> **Problem description**
In the entries that follow, find the line containing "hsa-miR-3675-3p, hsa-miR-6792-3p, hsa-miR-519d-5p"; from there, copy every line exactly through the line containing "CYLD interacts with PDE6H".

> **Entries supplied**
Organism: Streptococcus pyogenes
Source: iModulonDB, dataset modulome
Method: independent component analysis of an RNA expression compendium
Expression variance explained: 3.25%

Member genes:
- acpP1 (SP5448_00205): acyl carrier protein [Function unknown]
- XK27_01125 (SP5448_00745): transposase [Replication, recombination and repair]
- SP5448_00995: hypothetical protein [Function unknown]
- rpmH (SP5448_01205): 50S ribosomal protein L34 [Translation, ribosomal structure and biogenesis]
- rpmB (SP5448_01525): 50S ribosomal protein L28 [Translation, ribosomal structure and biogenesis]
- rpsN_2 (SP5448_01605): 30S ribosomal protein S14 [Translation, ribosomal structure and biogenesis]
- yaaK (SP5448_01650): hypothetical protein [Function unknown]
- SP5448_01710: membrane protein [Function unknown]
- rpsR (SP5448_01780): 30S ribosomal protein S18 [Translation, ribosomal structure and biogenesis]
- SP5448_01865: transposase [Replication, recombination and repair]
- copZ (SP5448_02530): carbonate dehydratase [Energy production and conversion]
- ykuJ (SP5448_03380): hypothetical protein [Function unknown]
- SP5448_03520: hypothetical protein [Function unknown]
- SP5448_04170: UDP-N-acetylglucosamine 1-carboxyvinyltransferase [Function unknown]
- SP5448_04395: hypothetical protein [Function unknown]
- ylqC (SP5448_06305): RNA-binding protein [Replication, recombination and repair]
- rplT (SP5448_06445): 50S ribosomal protein L20 [Translation, ribosomal structure and biogenesis]
- SP5448_06990: hypothetical protein [Function unknown]
- XK27_12190 (SP5448_07090): seryl-tRNA synthetase [Function unknown]
- rpsO (SP5448_08480): 30S ribosomal protein S15 [Translation, ribosomal structure and biogenesis]
- SP5448_08785: hypothetical protein [Function unknown]
- cspD (SP5448_08935): cold-shock protein [Transcription]
- rpmG (SP5448_09190): 50S ribosomal protein L33 [Translation, ribosomal structure and biogenesis]

iModulon: Unc_11 iModulon
Category: Uncharacterized
Organism: Homo sapiens
Source: miEAA, miRTarBase mature

microRNAs (12):
hsa-miR-4691-5p, hsa-miR-4667-3p, hsa-miR-6779-3p, hsa-miR-216b-5p, hsa-miR-520f-5p, hsa-miR-5193, hsa-miR-4290, hsa-miR-18a-3p, hsa-miR-4762-5p, hsa-miR-3675-3p, hsa-miR-6792-3p, hsa-miR-519d-5p

microRNA set: EPHA6
CYLD interacts with PDE6H (BioGRID) [PMID 27591049]; PDIA6 (BioGRID) [PMID 27591049, 31067453]; PDK3 (BioGRID) [PMID 31067453]; PDLIM1 (BioGRID) [PMID 31762063]; PDLIM5 (BioGRID) [PMID 31762063]; PDLIM7 (BioGRID) [PMID 31762063]; PDP2 (BioGRID) [PMID 31067453]; PFKFB2 (BioGRID) [PMID 27591049]; PFKFB3 (BioGRID) [PMID 27591049]; PFN1 (BioGRID) [PMID 31067453]; PGAM5 (BioGRID) [PMID 27591049]; PGK1 (BioGRID) [PMID 27591049]; PHB1 (BioGRID) [PMID 27591049]; PHB2 (BioGRID) [PMID 27591049, 31067453]; PHKA2 (BioGRID) [PMID 27591049]; PIBF1 (BioGRID) [PMID 31067453]; PIK3C2B (BioGRID) [PMID 27591049]; PIK3C3 (BioGRID) [PMID 32453962]; PIP (BioGRID) [PMID 27591049]; PKHD1 (BioGRID) [PMID 34079125]; PKP1 (BioGRID) [PMID 27591049]; PLAAT4 (BioGRID) [PMID 27279133]; PLEC (BioGRID) [PMID 27591049, 31067453]; PLK1 (BioGRID) [PMID 17495026]; PLK4 (BioGRID) [PMID 31762063].
CYLD interacts with PLOD1 (BioGRID) [PMID 31067453]; PLOD3 (BioGRID) [PMID 31067453]; PMS1 (BioGRID) [PMID 17148452]; PMS2 (BioGRID) [PMID 17148452]; PNMA2 (BioGRID) [PMID 31067453]; PNPLA6 (BioGRID) [PMID 31067453]; POF1B (BioGRID) [PMID 27591049]; PPIB (BioGRID) [PMID 27591049]; PPIP5K1 (BioGRID) [PMID 18636086]; PPM1A (BioGRID) [PMID 27591049]; PPM1B (BioGRID) [PMID 27591049]; PPP2R5A (BioGRID) [PMID 27591049]; PPP6C (BioGRID) [PMID 31067453]; PRDX1 (BioGRID) [PMID 27591049]; PRDX2 (BioGRID) [PMID 27591049]; PRKDC (BioGRID) [PMID 27591049]; PRMT1 (BioGRID) [PMID 27591049]; PRMT5 (BioGRID) [PMID 27591049]; PRNP (BioGRID) [PMID 28900035]; PRPF19 (BioGRID) [PMID 27591049]; PRPF31 (BioGRID) [PMID 27591049]; PRRC2A (BioGRID) [PMID 27591049]; PRRC2C (BioGRID) [PMID 27591049, 31762063]; PSMA1 (BioGRID) [PMID 27591049]; PSMA3 (BioGRID) [PMID 27591049].
CYLD interacts with PSMA4 (BioGRID) [PMID 27591049]; PSMA6 (BioGRID) [PMID 27591049]; PSMA7 (BioGRID) [PMID 27591049]; PSMB1 (BioGRID) [PMID 27591049]; PSMB2 (BioGRID) [PMID 27591049]; PSMB5 (BioGRID) [PMID 27591049]; PSMB6 (BioGRID) [PMID 27591049]; PSMC1 (BioGRID) [PMID 27591049]; PSMC2 (BioGRID) [PMID 27591049]; PSMC3 (BioGRID) [PMID 27591049]; PSMC4 (BioGRID) [PMID 31067453]; PSMC5 (BioGRID) [PMID 27591049]; PSMC6 (BioGRID) [PMID 27591049, 31067453]; PSMD1 (BioGRID) [PMID 27591049]; PSMD11 (BioGRID) [PMID 27591049, 31067453]; PSMD13 (BioGRID) [PMID 27591049, 31067453]; PSMD14 (BioGRID) [PMID 31067453]; PSMD2 (BioGRID) [PMID 27591049]; PSMD3 (BioGRID) [PMID 27591049]; PSMD4 (BioGRID) [PMID 27591049, 31067453]; PSMD6 (BioGRID) [PMID 31067453]; PTBP1 (BioGRID) [PMID 27591049, 31067453]; PTK2 (BioGRID) [PMID 31067453]; PTPA (BioGRID) [PMID 20593489]; PTPRM (BioGRID) [PMID 27591049].
CYLD interacts with PTPRO (BioGRID) [PMID 27591049]; PXDN (BioGRID) [PMID 31067453]; QARS1 (BioGRID) [PMID 27591049]; RAB3D (BioGRID) [PMID 27591049]; RACK1 (BioGRID) [PMID 27591049]; RAN (BioGRID) [PMID 27591049]; RANGAP1 (BioGRID) [PMID 31762063]; RARA (BioGRID) [PMID 27591049]; RARS1 (BioGRID) [PMID 27591049]; RBBP4 (BioGRID) [PMID 27591049]; RBM10 (BioGRID) [PMID 27591049]; RBM17 (BioGRID) [PMID 27591049]; RBMX (BioGRID) [PMID 27591049]; RCN2 (BioGRID) [PMID 27591049]; RET (BioGRID) [PMID 31067453]; RFC1 (BioGRID) [PMID 31067453]; RFC3 (BioGRID) [PMID 31067453]; RFC4 (BioGRID) [PMID 31067453]; RFC5 (BioGRID) [PMID 31067453]; RIGI (IntAct/BioGRID/HPRD) [PMID 18636086]; RIPK1 (BioGRID) [PMID 17981138, 21408173, 22848449, 28900035, 33654169]; RNF114 (BioGRID) [PMID 29291351]; RNF166 (BioGRID) [PMID 33545631]; RNF213 (BioGRID) [PMID 27591049]; RNF31 (BioGRID) [PMID 26670046, 27307491, 27458237, 27545878, 27591049, 28189684].
CYLD interacts with RNF41 (BioGRID) [PMID 31067453]; ROCK1 (BioGRID) [PMID 27591049]; ROCK2 (BioGRID) [PMID 27591049]; RPA1 (BioGRID) [PMID 31067453]; RPAP3 (BioGRID) [PMID 31762063]; RPL10 (BioGRID) [PMID 27591049]; RPL10A (BioGRID) [PMID 27591049]; RPL11 (BioGRID) [PMID 27591049]; RPL12 (BioGRID) [PMID 27591049]; RPL13 (BioGRID) [PMID 27591049]; RPL13A (BioGRID) [PMID 27591049]; RPL14 (BioGRID) [PMID 27591049]; RPL15 (BioGRID) [PMID 27591049]; RPL17 (BioGRID) [PMID 27591049]; RPL18 (BioGRID) [PMID 27591049]; RPL18A (BioGRID) [PMID 27591049]; RPL19 (BioGRID) [PMID 27591049]; RPL21 (BioGRID) [PMID 27591049]; RPL22 (BioGRID) [PMID 27591049]; RPL23 (BioGRID) [PMID 27591049]; RPL23A (BioGRID) [PMID 27591049]; RPL27 (BioGRID) [PMID 27591049]; RPL27A (BioGRID) [PMID 27591049]; RPL28 (BioGRID) [PMID 27591049]; RPL29 (BioGRID) [PMID 27591049].
CYLD interacts with RPL3 (BioGRID) [PMID 27591049]; RPL30 (BioGRID) [PMID 27591049]; RPL31 (BioGRID) [PMID 27591049]; RPL32 (BioGRID) [PMID 27591049]; RPL34 (BioGRID) [PMID 27591049]; RPL35 (BioGRID) [PMID 27591049]; RPL35A (BioGRID) [PMID 27591049]; RPL36 (BioGRID) [PMID 27591049]; RPL37A (BioGRID) [PMID 27591049]; RPL4 (BioGRID) [PMID 27591049]; RPL5 (BioGRID) [PMID 27591049]; RPL6 (BioGRID) [PMID 27591049]; RPL7 (BioGRID) [PMID 27591049]; RPL7A (BioGRID) [PMID 27591049]; RPL8 (BioGRID) [PMID 27591049]; RPL9 (BioGRID) [PMID 27591049]; RPL9P7 (BioGRID) [PMID 27591049]; RPL9P8 (BioGRID) [PMID 27591049]; RPLP1 (BioGRID) [PMID 27591049]; RPLP2 (BioGRID) [PMID 27591049]; RPS10 (BioGRID) [PMID 27591049]; RPS11 (BioGRID) [PMID 27591049]; RPS12 (BioGRID) [PMID 27591049]; RPS13 (BioGRID) [PMID 27591049]; RPS14 (BioGRID) [PMID 27591049].
CYLD interacts with RPS15 (BioGRID) [PMID 27591049]; RPS15A (BioGRID) [PMID 27591049]; RPS16 (BioGRID) [PMID 27591049]; RPS17 (BioGRID) [PMID 27591049]; RPS18 (BioGRID) [PMID 27591049]; RPS19 (BioGRID) [PMID 27591049]; RPS2 (BioGRID) [PMID 27591049]; RPS20 (BioGRID) [PMID 27591049]; RPS21 (BioGRID) [PMID 27591049]; RPS23 (BioGRID) [PMID 27591049]; RPS24 (BioGRID) [PMID 27591049]; RPS25 (BioGRID) [PMID 27591049]; RPS26 (BioGRID) [PMID 27591049]; RPS27 (BioGRID) [PMID 27591049]; RPS27A (BioGRID) [PMID 27591049]; RPS29 (BioGRID) [PMID 27591049]; RPS3 (BioGRID) [PMID 27591049]; RPS3A (BioGRID) [PMID 27591049]; RPS4X (BioGRID) [PMID 27591049]; RPS4Y1 (BioGRID) [PMID 27591049]; RPS5 (BioGRID) [PMID 27591049]; RPS6 (BioGRID) [PMID 27591049]; RPS7 (BioGRID) [PMID 27591049]; RPS8 (BioGRID) [PMID 27591049]; RPS9 (BioGRID) [PMID 27591049].
CYLD interacts with RPSA (BioGRID) [PMID 27591049]; RTCB (BioGRID) [PMID 27591049]; RTN4R (BioGRID) [PMID 31067453]; RUSC1 (BioGRID) [PMID 31067453]; RUVBL2 (BioGRID) [PMID 27591049]; S100A14 (BioGRID) [PMID 27591049]; S100A8 (BioGRID) [PMID 27591049]; S100A9 (BioGRID) [PMID 27591049]; SART1 (BioGRID) [PMID 27591049]; SASS6 (BioGRID) [PMID 34079125]; SBSN (BioGRID) [PMID 27591049]; SDC4 (BioGRID) [PMID 27279133]; SEC13 (BioGRID) [PMID 31067453]; SEC61A1 (BioGRID) [PMID 27591049]; SEPTIN2 (BioGRID) [PMID 31067453]; SEPTIN9 (BioGRID) [PMID 31067453, 31762063]; SERBP1 (BioGRID) [PMID 27591049, 31762063]; SERPINB12 (BioGRID) [PMID 27591049]; SERPINB3 (BioGRID) [PMID 27591049]; SERPINH1 (BioGRID) [PMID 27591049]; SETX (BioGRID) [PMID 27591049]; SF3A1 (BioGRID) [PMID 27591049]; SF3B1 (BioGRID) [PMID 27591049]; SF3B2 (BioGRID) [PMID 27591049]; SF3B3 (BioGRID) [PMID 27591049].
CYLD interacts with SF3B4 (BioGRID) [PMID 27591049]; SF3B6 (BioGRID) [PMID 27591049]; SFN (IntAct/BioGRID) [PMID 36931259]; SFPQ (BioGRID) [PMID 27591049]; SFXN3 (BioGRID) [PMID 27591049]; SHARPIN (BioGRID) [PMID 26670046, 27591049, 31067453]; SKA3 (BioGRID) [PMID 31762063]; SLAIN2 (BioGRID) [PMID 27591049]; SLC25A13 (BioGRID) [PMID 27591049]; SLC25A18 (BioGRID) [PMID 31067453]; SLC25A22 (BioGRID) [PMID 27591049]; SLC25A3 (BioGRID) [PMID 27591049]; SLC25A5 (BioGRID) [PMID 27591049]; SLC25A6 (BioGRID) [PMID 27591049]; SLC2A1 (BioGRID) [PMID 31067453]; SLC35G1 (BioGRID) [PMID 31067453]; SLC3A2 (BioGRID) [PMID 27591049]; SLC4A1AP (BioGRID) [PMID 27591049]; SLC7A5 (BioGRID) [PMID 27591049]; SMAD7 (BioGRID) [PMID 30315770, 35332268]; SND1 (BioGRID) [PMID 27591049]; SNRPA1 (BioGRID) [PMID 27591049]; SNRPB2 (BioGRID) [PMID 27591049]; SNRPD1 (BioGRID) [PMID 27591049]; SNRPD2 (BioGRID) [PMID 27591049].
CYLD interacts with SNRPD3 (BioGRID) [PMID 27591049]; SNRPF (BioGRID) [PMID 27591049]; SNRPN (BioGRID) [PMID 27591049]; SNTB2 (BioGRID) [PMID 31067453]; SNX2 (BioGRID) [PMID 31762063]; SNX5 (BioGRID) [PMID 31762063]; SPATA2 (IntAct/BioGRID) [PMID 19615732, 24981860, 27307491, 27458237, 27545878, 27591049 and 4 more]; SPATA2L (IntAct/BioGRID) [PMID 19615732, 27591049, 31762063, 36180997]; SPATS2L (BioGRID) [PMID 27591049]; SPHK1 (IntAct/BioGRID) [PMID 26186194, 28514442, 33961781]; SPIN1 (BioGRID) [PMID 27591049]; SPIN3 (BioGRID) [PMID 27591049]; SPINDOC (BioGRID) [PMID 27591049]; SPTAN1 (BioGRID) [PMID 27591049]; SPTBN1 (BioGRID) [PMID 27591049]; SQSTM1 (BioGRID) [PMID 18382763, 19201866, 32453962]; SRP14 (BioGRID) [PMID 27591049]; SRRM2 (BioGRID) [PMID 27591049]; SRSF1 (BioGRID) [PMID 27591049]; SRSF3 (BioGRID) [PMID 27591049]; SRSF5 (BioGRID) [PMID 27591049]; SRSF6 (BioGRID) [PMID 27591049]; SSB (BioGRID) [PMID 27591049, 31067453]; SSR4 (BioGRID) [PMID 27591049]; STAU1 (BioGRID) [PMID 27591049, 36232890].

> **Output of the task**
hsa-miR-4691-5p, hsa-miR-4667-3p, hsa-miR-6779-3p, hsa-miR-216b-5p, hsa-miR-520f-5p, hsa-miR-5193, hsa-miR-4290, hsa-miR-18a-3p, hsa-miR-4762-5p, hsa-miR-3675-3p, hsa-miR-6792-3p, hsa-miR-519d-5p

microRNA set: EPHA6
CYLD interacts with PDE6H (BioGRID) [PMID 27591049]; PDIA6 (BioGRID) [PMID 27591049, 31067453]; PDK3 (BioGRID) [PMID 31067453]; PDLIM1 (BioGRID) [PMID 31762063]; PDLIM5 (BioGRID) [PMID 31762063]; PDLIM7 (BioGRID) [PMID 31762063]; PDP2 (BioGRID) [PMID 31067453]; PFKFB2 (BioGRID) [PMID 27591049]; PFKFB3 (BioGRID) [PMID 27591049]; PFN1 (BioGRID) [PMID 31067453]; PGAM5 (BioGRID) [PMID 27591049]; PGK1 (BioGRID) [PMID 27591049]; PHB1 (BioGRID) [PMID 27591049]; PHB2 (BioGRID) [PMID 27591049, 31067453]; PHKA2 (BioGRID) [PMID 27591049]; PIBF1 (BioGRID) [PMID 31067453]; PIK3C2B (BioGRID) [PMID 27591049]; PIK3C3 (BioGRID) [PMID 32453962]; PIP (BioGRID) [PMID 27591049]; PKHD1 (BioGRID) [PMID 34079125]; PKP1 (BioGRID) [PMID 27591049]; PLAAT4 (BioGRID) [PMID 27279133]; PLEC (BioGRID) [PMID 27591049, 31067453]; PLK1 (BioGRID) [PMID 17495026]; PLK4 (BioGRID) [PMID 31762063].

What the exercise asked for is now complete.